History of enigmatic stellar system determined
Astronomers have determined the distance to and history of an enigmatic stellar system, discovering it to likely be a binary star cocooned within an exotic nebula.
Washington: Using the new 2.3-meter `Aristarchos` telescope, sited at Helmos Observatory (2340 meters high) in the Peloponnese Mountains in Greece, astronomers have determined the distance to and history of an enigmatic stellar system, discovering it to likely be a binary star cocooned within an exotic nebula.
Stars of a similar mass to the Sun end their lives by ejecting much of their outer atmosphere into space, leaving behind a remnant core that eventually becomes a so called white dwarf. The shells of ejected material sometimes have the superficial appearance of planets so were named planetary nebulae.

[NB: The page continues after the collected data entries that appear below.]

Exchange and demand reactions in an organism or community that the file does not name
Subsystem of S96_minglc_871_04-11-2021 (andreas-wagner-uzh/community-assembly-2022), a genome-scale metabolic model of an organism or community that the file does not name. It holds 314 reactions.

Boundary reactions, extracellular space, leaves the system: g3ps; Glucuronate; kdo2-lipid iva; D-Lactate; progly; 3'-CMP; octanoate; Succinate; Pyruvate; Acetaldehyde; malttr; hacolipa; acolipa; glyc3p; ttdca; din; udpacgal; gtp; for; chol; 3amp; glcr; no; 3gmp; gal; idon-L; fald; 3ump; tyr-L; trp-L; D-Malate; acmum; tyrp; tre; adn; cit; csn; fuc-L; arab-L; pppn; ins; udpgal; g3pi; galctn-L; dca; tma; butso3; so2; ddca; cgly; LalaDgluMdapDala; manglyc; adocbl; malthx; ala-L; gly; gthrd; fecrm; xyl-D; fe3; maltpt; no3; so3; cys-D; melib; lipa_cold; skm; feenter; asn-L; cytd; xylu-L; fe3dhbzs; feoxam; udpg; oxam; ptrc; thm; dgmp; ac; peamn; duri; cpgn; 4hba; acac; cys-L; uacgam; gmp; glyc; 3hcinnm; gam6p; his-L; eca4colipa; h2o2; etoh; gua; ade; ump; 23cump; sulfac; rib-D; acgam; 12ppd-R; nac; xmp; 12ppd-S; cbl1; 3hpppn; colipa; 4-hydroxy-5-methyl-3(2H)-furanone; gam; cpgn-un; metsox-S-L; dump; ser-D; cu; 2,5-Diaminopentanoate; tmao; thrp; halipa; fruur; gln-L; glyb; no2; 23cgmp; pro-L; acnam; hdca; n2o; lys-L; akg; hxan; frulys; ile-L; uri; mso3; pacald; lipa; lac-L; man6p; 23dappa; 26dap-M; glyald; taur; 23ccmp; enlipa; pnto-R; dimp; fe3hox; dtmp; glyc2p.
Boundary reactions, extracellular space, leaves the system: gdp; psclys; 2ddglcn; dms; nmn; ppt; mnl; Sorbitol; 5dglcn; alltn; acser; 34dhpac; hxa; tym; tartr-L; inost; g3pg; 14glucan; alaala; but; cmp; ppa; enter; ser-L; f6p; galct-D; anhgm; xtsn; etha; aacald; asp-L; ura; dAMP; fe3dcit; 4abut; metsox-R-L; rmn; 15dap; xan; dopa; glyclt; 23camp; fru; ocdcea; ocdca; galur; pser-L; dcyt; thr-L; hdcea; malt; fe3hox-un; tcynt; gal1p; hom-L; met-D; indole; r5p; g1p; dha; thym; g3pc; sucr; ttdcea; dgsn; lyx-L; acgam1p; orot; galctn-D; cyan; met-L; ppal; cynt; thymd; dad-2; isetac; Fumarate; tsul; leu-L; ethso3; h2s; LalaDgluMdap; gal-bD; ascb-L; pheme; imp; val-L; gsn; ala-B; glu-L; arg-L; dmso; all-D; amp; minohp; urea; acmana; arbtn; arbtn; g3pe; h2; dcmp; fecrm-un; Glycerate; 5'-deoxyribose; acgal; feoxam-un; galt; maltttr; lcts; agm; ala-D; glcn; mmet; spmd; glcur1p; udpglcur; g6p; acgal1p; phe-L; man; mal-L; 4hoxpacd; 3-Hydroxypropanoate; C01013; 5-Methylthio-D-ribose; C03089; L-alanine-D-glutamate; L-alanine-L-glutamate; Arbutin; C06186; Aerobactin; Biotin; C00120; N,N'-diacetylchitobiose; C01674; Core oligosaccharide lipid A diphosphate; fe3hox-un; feoxam-un; L-Galactonate; C15930; Lipoate; C00725; Methanol; C00132; metsox_S__L_e; L-Methionine Sulfoxide; Pyridoxamine; C00534; Pyridoxal; C00250; Pyridoxine; C00314; Quinate; C00296; D-tartrate; C02107.
Boundary reactions, extracellular space, both ways: mg2; o2; cu2; so4; glc-D; pi; h2o; ca2; co2; mobd; Chloride; fe2; mn2; ni2; zn2; cobalt2; k; h; nh4; Chloride; C00698.
Boundary reactions, cytosol, leaves the system: amob.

Astronomers can study the motion and appearance of the material in planetary nebulae to deduce how the remnant stars have changed over time.
In the 1950s the planetary nebula KjPn8 was discovered on Palomar Observatory Sky Survey plates. Follow up work in the 1990s by Mexican astronomers at the San Pedro Martir Observatory led to the discovery of giant lobes around the system, one quarter of a degree across, while in 2000 the central star was finally revealed by the Hubble Space Telescope.

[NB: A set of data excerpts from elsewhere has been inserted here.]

One subsystem of iJL208 with inactive CHTNDAe (jclachance/iJL208), a genome-scale metabolic model of an organism or community that the file does not name: 3 reactions and 3 genes.

1. acetate kinase, EC 2.7.2.1, 2.7.2.15
   Acetate + ATP <-> Acetyl phosphate + ADP  (cytosol)
   Genes: ackA

2. phosphotransacetylase, EC 2.3.1.8
   Acetyl-CoA + Phosphate <-> Acetyl phosphate + Coenzyme A  (cytosol)
   Genes: Mfl043

3. L-lactate dehydrogenase, EC 1.1.1.27
   L-Lactate + Nicotinamide adenine dinucleotide <-> H+ + Nicotinamide adenine dinucleotide - reduced + Pyruvate  (cytosol)
   Genes: ldh

Genes: ackA, ldh, Mfl043

Subsystem: Pyruvate Metabolism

Panos Boumis of the National Observatory of Athens and John Meaburn of the University of Manchester set out to study this system, installing a narrowband imaging camera on the Aristarchos telescope, the largest aperture instrument in south-eastern Europe, to measure the expansion more accurately.
By measuring the velocity and increasing size of the expanding material, the two scientists were able to deduce the distance to the system and date the history of the three ejected lobes.
They found that KjPn8 is around 6,000 light-years away and that the material was thrown out in three phases 3,200, 7,200 and 50,000 years ago.
The inner lobe of material is expanding at 334 km per second, suggesting it originates in an Intermediate Luminosity Optical Transient (ILOT) event. ILOTs are caused by the transfer of material from a massive star to its less massive companion, in turn creating jets that flow in different directions.
Boumis and Meaburn believe that the core of KjPn8 is therefore a binary system, where every so often ILOT events lead to the ejection of material at high speed.
Dr. Boumis is delighted to see the first results from the new telescope giving clues to the history of such an intriguing system.
"Greece is one of the global birthplaces of astronomy, so it is fitting that research into the wider universe continues in the 21st century. With the new telescope we expect to contribute to that global effort for many years to come," he said.
The researchers published the first scientific result from the telescope in the journal Monthly Notices of the Royal Astronomical Society.